Warren used a knife to etch another tally mark into the broken chair that he was next to. It had been four months and three days since the opening to the storeroom had been destroyed, trapping him for potentially forever. He dropped the knife down next to the chair and stared at his watch in boredom; it had been his only way to keep track of the days going by.

He had long since dropped his cheery attitude, because only Bubda could see him here anyways and he didn't seem to care how Warren acted.

Bubda thought that this situation was almost perfect. The only meaning that Bubda got from his home being sealed off from the rest of the world was that no unwanted visitors could stumbled into his home anymore. It would be perfect for him now if he didn't have his one unwanted roommate.

Warren, however, only saw it as his own death. He looked around the small space. He had enough food supplies to last for quite a long time- a few years, maybe, if he was careful and managed to keep Bubda out of his food (something that he hadn't been very successful with so far because of some promise Seth had made).

As if sensing Warren's thoughts Bubda appeared, biting into an apple from one of Warren's stores. Warren sighed but gave up the fight before he could even start it this time. "Play Yahtzee?" Bubda asked.

What was it Seth had said? Warren wondered. You can only play so much Yahtzee before you go insane. That was turning out to be very true. The thought of spending the rest of his life with only an unsociable hermit troll playing Yahtzee was disheartening. If this was the price for seeking solitude in his free time, he would spend the rest of his life surrounded by hundreds of people. Silence was the worst sound to him now.

Bubda was still waiting expectantly for an answer. "No, Bubda," Warren told him. "Later."

Bubda shrugged and began to play a game against himself. Warren didn't see how the troll could still like that game after this long, but day in and day out he never tired of it.

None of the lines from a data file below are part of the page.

## Further reactions
* Acetyl-CoA => Malonyl-CoA. ATP + Acetyl-CoA + HCO3- <=> ADP + Orthophosphate + Malonyl-CoA (R00742, EC 6.4.1.2). Catalysed by acetyl-CoA carboxylase, biotin carboxylase subunit: V568_101206; acetyl-CoA carboxylase carboxyl transferase subunit beta: V568_102295; acetyl-CoA carboxylase biotin carboxyl carrier protein: V568_101205.
* 3-Methylfumaryl-CoA => (3S)-Citramalyl-CoA. 3-Methylfumaryl-CoA + H2O <=> (3S)-Citramalyl-CoA (R09282, EC 4.2.1.153). Catalysed by 3-methylfumaryl-CoA hydratase: V568_201209.
* Crotonoyl-CoA <=> (S)-3-Hydroxybutanoyl-CoA. (S)-3-Hydroxybutanoyl-CoA <=> Crotonoyl-CoA + H2O (R03026, EC 4.2.1.150). Catalysed by short-chain-enoyl-CoA hydratase: V568_100024.
* Acetoacetyl-CoA <=> Acetyl-CoA. 2 Acetyl-CoA <=> CoA + Acetoacetyl-CoA (R00238, EC 2.3.1.9). Catalysed by acetyl-CoA C-acetyltransferase: V568_100295, V568_200556, V568_200916.
* (2S)-Ethylmalonyl-CoA <=> (2R)-Ethylmalonyl-CoA (R09979, EC 5.1.99.1). Catalysed by methylmalonyl-CoA/ethylmalonyl-CoA epimerase: V568_101298.
* Pyruvate => Oxaloacetate. ATP + Pyruvate + HCO3- <=> ADP + Orthophosphate + Oxaloacetate (R00344, EC 6.4.1.1). Catalysed by pyruvate carboxylase: V568_100286.
* Hydrogen peroxide => Oxygen. 2 Hydrogen peroxide <=> Oxygen + 2 H2O (R00009, EC 1.11.1.6). Catalysed by catalase: V568_201003.
* Glycine => L-Serine. 5,10-Methylenetetrahydrofolate + Glycine + H2O <=> Tetrahydrofolate + L-Serine (R00945, EC 2.1.2.1). Catalysed by glycine hydroxymethyltransferase: V568_101359.
* D-Glycerate => 2-Phospho-D-glycerate. D-Glycerate + ATP <=> 2-Phospho-D-glycerate + ADP (R08572, EC 2.7.1.165). Catalysed by glycerate 2-kinase: V568_101784.
* 10-Formyltetrahydrofolate => 5,10-Methenyltetrahydrofolate. 5,10-Methenyltetrahydrofolate + H2O <=> 10-Formyltetrahydrofolate + H+ (R01655, EC 3.5.4.9). Catalysed by methylenetetrahydrofolate dehydrogenase (NADP+) / methenyltetrahydrofolate cyclohydrolase: V568_200576.
* 5,10-Methenyltetrahydrofolate => 5,10-Methylenetetrahydrofolate. 5,10-Methylenetetrahydrofolate + NADP+ <=> 5,10-Methenyltetrahydrofolate + NADPH (R01220, EC 1.5.1.5). Catalysed by methylenetetrahydrofolate dehydrogenase (NADP+) / methenyltetrahydrofolate cyclohydrolase: V568_200576.
* 5,10-Methylenetetrahydrofolate => 5-Methyltetrahydrofolate. 5-Methyltetrahydrofolate + NAD+ <=> 5,10-Methylenetetrahydrofolate + NADH + H+ (R07168, EC 1.5.1.54). Catalysed by methylenetetrahydrofolate reductase (NADH): metF (V568_100613).
* 2-Dehydro-3-deoxy-D-gluconate => 2-Dehydro-3-deoxy-6-phospho-D-gluconate. ATP + 2-Dehydro-3-deoxy-D-gluconate <=> ADP + 2-Dehydro-3-deoxy-6-phospho-D-gluconate (R01541, EC 2.7.1.45). Catalysed by 2-dehydro-3-deoxygluconokinase: V568_101255.
* Oxaloacetate => Phosphoenolpyruvate. ATP + Oxaloacetate <=> ADP + Phosphoenolpyruvate + CO2 (R00341, EC 4.1.1.49). Catalysed by phosphoenolpyruvate carboxykinase (ATP): pckA (V568_102314).
* (S)-Malate <=> Pyruvate + CO2. (S)-Malate + NADP+ <=> Pyruvate + CO2 + NADPH + H+ (R00216, EC 1.1.1.40). Catalysed by malate dehydrogenase (oxaloacetate-decarboxylating)(NADP+): V568_101083.
* D-Ribose 5-phosphate <=> 5-Phospho-alpha-D-ribose 1-diphosphate. ATP + D-Ribose 5-phosphate <=> AMP + 5-Phospho-alpha-D-ribose 1-diphosphate (R01049, EC 2.7.6.1). Catalysed by ribose-phosphate pyrophosphokinase: V568_100535.
* (Z)-But-2-ene-1,2,3-tricarboxylate <=> (2S,3R)-3-Hydroxybutane-1,2,3-tricarboxylate. (2S,3R)-3-Hydroxybutane-1,2,3-tricarboxylate <=> (Z)-But-2-ene-1,2,3-tricarboxylate + H2O (R04425, EC 4.2.1.99). Catalysed by aconitate hydratase A / 2-methylisocitrate dehydratase: V568_102109.
* Isocitrate => Glyoxylate. Isocitrate <=> Succinate + Glyoxylate (R00479, EC 4.1.3.1). Catalysed by isocitrate/methylisocitrate lyase: V568_100451.
* Pyruvate => Acetyl-CoA. Pyruvate + CoA + NAD+ <=> Acetyl-CoA + CO2 + NADH + H+ (R00209, EC 1.2.1.104). Catalysed by pyruvate dehydrogenase E1 component subunit alpha: V568_100951; pyruvate dehydrogenase E1 component subunit beta: V568_100952; dihydrolipoyl dehydrogenase: V568_100149; pyruvate dehydrogenase E2 component (dihydrolipoyllysine-residue acetyltransferase): V568_200065.
* (S)-3-Hydroxybutanoyl-CoA <=> Acetoacetyl-CoA. (S)-3-Hydroxybutanoyl-CoA + NADP+ <=> Acetoacetyl-CoA + NADPH + H+ (R01976, EC 1.1.1.157). Catalysed by 3-hydroxybutyryl-CoA dehydrogenase: V568_100103, V568_200235, V568_201145.
* 2-Oxoglutarate => Succinyl-CoA. 2-Oxoglutarate + CoA + NAD+ <=> Succinyl-CoA + CO2 + NADH + H+ (R08549, EC 1.2.1.105). Catalysed by 2-oxoglutarate dehydrogenase E1 component: V568_100144; dihydrolipoyl dehydrogenase: V568_100149; 2-oxoglutarate dehydrogenase E2 component (dihydrolipoamide succinyltransferase): V568_100145.
* alpha-D-Glucose 6-phosphate <=> beta-D-Fructose 6-phosphate (R02740, EC 5.3.1.9). Catalysed by glucose-6-phosphate isomerase: V568_101860.
* L-Serine => Ammonia + Pyruvate. L-Serine <=> Pyruvate + Ammonia (R00220, EC 4.3.1.17, 4.3.1.19). Catalysed by L-serine dehydratase: V568_100902; threonine dehydratase: V568_101045.
* Formaldehyde => Formate. S-Formylglutathione + H2O <=> Formate + Glutathione (R00527, EC 3.1.2.12). Catalysed by S-formylglutathione hydrolase: V568_102071.
* Formaldehyde => Formate. S-(Hydroxymethyl)glutathione + NAD+ <=> S-Formylglutathione + NADH + H+ (R06983, EC 1.1.1.284). Catalysed by S-(hydroxymethyl)glutathione dehydrogenase / alcohol dehydrogenase: V568_102068.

The noise of the dice was already starting to annoy him. Warren moved carefully around- which he could do now; his abdomen was almost fully healed- and found some ancient-looking paper in an old box. Digging through more of the boxes and barrels, he found a pen. He leaned back on one of the boxes and carefully tore the paper into over fifty almost even pieces, sketching on each of them carefully. He had never been an artist, but it wasn't like he had a deadline now. When Warren was finally satisfied with his work he piled them into a loose stack. "Bubda," he called to the troll. Bubda looked warily up from his game to acknowledge Warren. "I have a new game to teach you."

The troll looked suspicious. "Like Yahtzee?" he asked carefully.

Warren grinned, finding a bit of his old confidence somewhere. "Even better than Yahtzee," he promised the troll.

As he shuffled his home-made, uneven deck of cards he thought of all of his family that were hopefully out there somewhere: his protective older brother, Dale, his cousins Kendra and Seth, their grandparents Stan and Ruth, and his friends Coulter and Tanu. He wasn't even sure if all of them were still alive, but he had faith that none of them would be easily taken down by the enemy. His confidence grew as he remembered all of their combined resilience, his own included. Despite his current run of bad luck, he had always managed to bounce back. If the situations were switched, Warren knew that he would never give up on any of his family. He had absolute trust that none of them would let him go so easily, either. They would find him; he was sure of it. He knew that he would only have to keep it together until they did.

With his old hope and confidence building inside of him once more he began to deal out the cards.